# Instructions to follow:
Each record below must be retyped exactly, with nothing left out.

# Provided data:
AMP biosynthesis via de novo pathway in Liquorilactobacillus cacaonum DSM 21116

Class: Purine metabolism. Proteins placed by automatic annotation (unreviewed entries).

Sub-pathway: AMP from IMP
Step 1 of 2: adenylosuccinate synthase (EC 6.3.4.4). Genes: purA (FC80_GL001629, A0A0R2CNX6)
  IMP + L-aspartate + GTP = N(6)-(1,2-dicarboxyethyl)-AMP + GDP + phosphate + 2 H(+) [RHEA:15753]
Step 2 of 2: adenylosuccinate lyase (EC 4.3.2.2). Genes: FC80_GL001236 (A0A0R2CF06)
  N(6)-(1,2-dicarboxyethyl)-AMP = fumarate + AMP [RHEA:16853]
  (2S)-2-[5-amino-1-(5-phospho-beta-D-ribosyl)imidazole-4-carboxamido]succinate = 5-amino-1-(5-phospho-beta-D-ribosyl)imidazole-4-carboxamide + fumarate [RHEA:23920]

# Solution to this task:
AMP biosynthesis via de novo pathway in Liquorilactobacillus cacaonum DSM 21116

Class: Purine metabolism. Proteins placed by automatic annotation (unreviewed entries).

Sub-pathway: AMP from IMP
Step 1 of 2: adenylosuccinate synthase (EC 6.3.4.4). Genes: purA (FC80_GL001629, A0A0R2CNX6)
  IMP + L-aspartate + GTP = N(6)-(1,2-dicarboxyethyl)-AMP + GDP + phosphate + 2 H(+) [RHEA:15753]
Step 2 of 2: adenylosuccinate lyase (EC 4.3.2.2). Genes: FC80_GL001236 (A0A0R2CF06)
  N(6)-(1,2-dicarboxyethyl)-AMP = fumarate + AMP [RHEA:16853]
  (2S)-2-[5-amino-1-(5-phospho-beta-D-ribosyl)imidazole-4-carboxamido]succinate = 5-amino-1-(5-phospho-beta-D-ribosyl)imidazole-4-carboxamide + fumarate [RHEA:23920]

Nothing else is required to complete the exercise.